BEGIN Data for processing

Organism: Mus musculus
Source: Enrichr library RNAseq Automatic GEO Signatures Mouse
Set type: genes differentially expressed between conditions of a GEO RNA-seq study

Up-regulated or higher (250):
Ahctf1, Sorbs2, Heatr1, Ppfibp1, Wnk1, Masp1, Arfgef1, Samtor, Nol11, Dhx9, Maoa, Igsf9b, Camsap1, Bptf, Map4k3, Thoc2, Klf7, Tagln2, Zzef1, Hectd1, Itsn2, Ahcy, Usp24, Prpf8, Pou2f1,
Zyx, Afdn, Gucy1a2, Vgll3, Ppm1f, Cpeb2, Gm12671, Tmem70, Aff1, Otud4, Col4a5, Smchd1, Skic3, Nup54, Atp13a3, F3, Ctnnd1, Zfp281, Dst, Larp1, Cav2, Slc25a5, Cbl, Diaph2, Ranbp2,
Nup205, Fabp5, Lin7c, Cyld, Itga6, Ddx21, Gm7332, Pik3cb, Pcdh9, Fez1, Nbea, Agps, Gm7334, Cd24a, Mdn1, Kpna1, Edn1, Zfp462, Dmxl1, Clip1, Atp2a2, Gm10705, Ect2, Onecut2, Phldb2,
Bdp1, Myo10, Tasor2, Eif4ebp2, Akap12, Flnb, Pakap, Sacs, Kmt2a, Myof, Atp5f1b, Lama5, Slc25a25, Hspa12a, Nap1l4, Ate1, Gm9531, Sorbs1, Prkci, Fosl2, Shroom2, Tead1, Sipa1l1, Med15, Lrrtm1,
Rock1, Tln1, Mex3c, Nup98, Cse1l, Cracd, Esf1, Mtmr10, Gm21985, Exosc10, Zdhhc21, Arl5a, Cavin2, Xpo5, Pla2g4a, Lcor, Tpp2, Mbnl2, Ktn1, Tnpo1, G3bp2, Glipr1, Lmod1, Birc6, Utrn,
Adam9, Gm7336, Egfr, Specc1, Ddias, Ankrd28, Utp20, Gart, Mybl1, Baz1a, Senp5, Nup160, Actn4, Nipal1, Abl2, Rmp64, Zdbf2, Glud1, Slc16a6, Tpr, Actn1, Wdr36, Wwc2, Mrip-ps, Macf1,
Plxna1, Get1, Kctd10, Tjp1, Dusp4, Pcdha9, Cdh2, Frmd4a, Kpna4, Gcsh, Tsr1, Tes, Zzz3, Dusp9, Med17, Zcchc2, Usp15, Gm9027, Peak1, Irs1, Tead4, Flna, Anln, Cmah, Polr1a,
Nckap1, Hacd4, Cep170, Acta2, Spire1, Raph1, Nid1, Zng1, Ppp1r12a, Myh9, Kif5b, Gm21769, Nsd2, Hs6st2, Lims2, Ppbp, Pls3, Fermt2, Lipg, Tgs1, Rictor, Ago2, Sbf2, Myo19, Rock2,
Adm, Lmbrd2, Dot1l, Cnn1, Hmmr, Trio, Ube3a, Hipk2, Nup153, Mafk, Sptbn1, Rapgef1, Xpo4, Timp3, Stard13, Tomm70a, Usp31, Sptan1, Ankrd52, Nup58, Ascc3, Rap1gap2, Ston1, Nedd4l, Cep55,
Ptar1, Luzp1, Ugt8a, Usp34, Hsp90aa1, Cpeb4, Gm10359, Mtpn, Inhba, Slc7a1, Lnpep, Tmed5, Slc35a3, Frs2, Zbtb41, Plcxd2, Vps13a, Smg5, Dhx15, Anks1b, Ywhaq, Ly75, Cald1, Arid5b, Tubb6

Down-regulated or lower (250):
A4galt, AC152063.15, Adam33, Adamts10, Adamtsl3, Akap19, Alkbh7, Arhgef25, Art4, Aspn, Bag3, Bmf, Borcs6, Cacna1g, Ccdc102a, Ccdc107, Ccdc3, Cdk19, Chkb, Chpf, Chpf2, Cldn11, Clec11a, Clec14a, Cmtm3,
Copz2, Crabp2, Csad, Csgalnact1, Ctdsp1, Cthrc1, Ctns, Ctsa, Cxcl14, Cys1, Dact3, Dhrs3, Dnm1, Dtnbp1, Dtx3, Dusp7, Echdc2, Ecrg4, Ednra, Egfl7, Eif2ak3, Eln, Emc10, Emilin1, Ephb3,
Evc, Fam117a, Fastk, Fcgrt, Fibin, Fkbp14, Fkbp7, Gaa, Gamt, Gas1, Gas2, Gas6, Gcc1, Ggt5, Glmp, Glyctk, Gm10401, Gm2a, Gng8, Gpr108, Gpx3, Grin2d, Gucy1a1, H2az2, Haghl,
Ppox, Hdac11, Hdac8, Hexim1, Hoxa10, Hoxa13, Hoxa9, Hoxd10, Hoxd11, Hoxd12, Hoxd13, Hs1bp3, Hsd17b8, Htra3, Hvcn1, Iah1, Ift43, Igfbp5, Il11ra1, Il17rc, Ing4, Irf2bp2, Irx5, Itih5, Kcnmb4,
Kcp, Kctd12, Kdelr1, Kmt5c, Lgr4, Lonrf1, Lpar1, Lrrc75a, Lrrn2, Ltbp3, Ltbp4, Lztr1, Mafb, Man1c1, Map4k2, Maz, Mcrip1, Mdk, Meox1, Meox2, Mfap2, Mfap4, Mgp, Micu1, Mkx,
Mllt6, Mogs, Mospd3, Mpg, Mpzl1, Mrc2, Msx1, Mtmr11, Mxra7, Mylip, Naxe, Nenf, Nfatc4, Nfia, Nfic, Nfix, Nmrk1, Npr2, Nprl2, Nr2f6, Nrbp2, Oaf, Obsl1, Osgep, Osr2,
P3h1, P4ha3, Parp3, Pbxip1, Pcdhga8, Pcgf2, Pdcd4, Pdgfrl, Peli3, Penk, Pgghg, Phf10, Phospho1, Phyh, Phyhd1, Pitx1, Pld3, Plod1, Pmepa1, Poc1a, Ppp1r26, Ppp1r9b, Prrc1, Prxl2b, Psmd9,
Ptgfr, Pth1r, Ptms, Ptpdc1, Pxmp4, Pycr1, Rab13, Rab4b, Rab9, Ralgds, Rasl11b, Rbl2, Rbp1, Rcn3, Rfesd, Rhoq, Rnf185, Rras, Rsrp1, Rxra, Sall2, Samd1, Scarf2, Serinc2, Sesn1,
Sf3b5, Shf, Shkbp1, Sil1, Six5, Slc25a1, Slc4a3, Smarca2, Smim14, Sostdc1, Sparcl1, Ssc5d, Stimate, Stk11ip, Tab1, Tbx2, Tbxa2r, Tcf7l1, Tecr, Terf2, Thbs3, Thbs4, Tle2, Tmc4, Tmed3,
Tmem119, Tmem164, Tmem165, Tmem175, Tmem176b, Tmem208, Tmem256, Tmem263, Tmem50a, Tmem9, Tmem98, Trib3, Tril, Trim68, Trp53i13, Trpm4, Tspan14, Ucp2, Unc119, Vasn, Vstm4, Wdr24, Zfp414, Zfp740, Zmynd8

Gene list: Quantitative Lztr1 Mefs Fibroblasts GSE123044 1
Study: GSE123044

END Data for processing

> _Exercise brief_:
Among the entries above, identify all lines with "regulated" and copy them.

> _Response below_:
Up-regulated or higher (250):
Down-regulated or lower (250):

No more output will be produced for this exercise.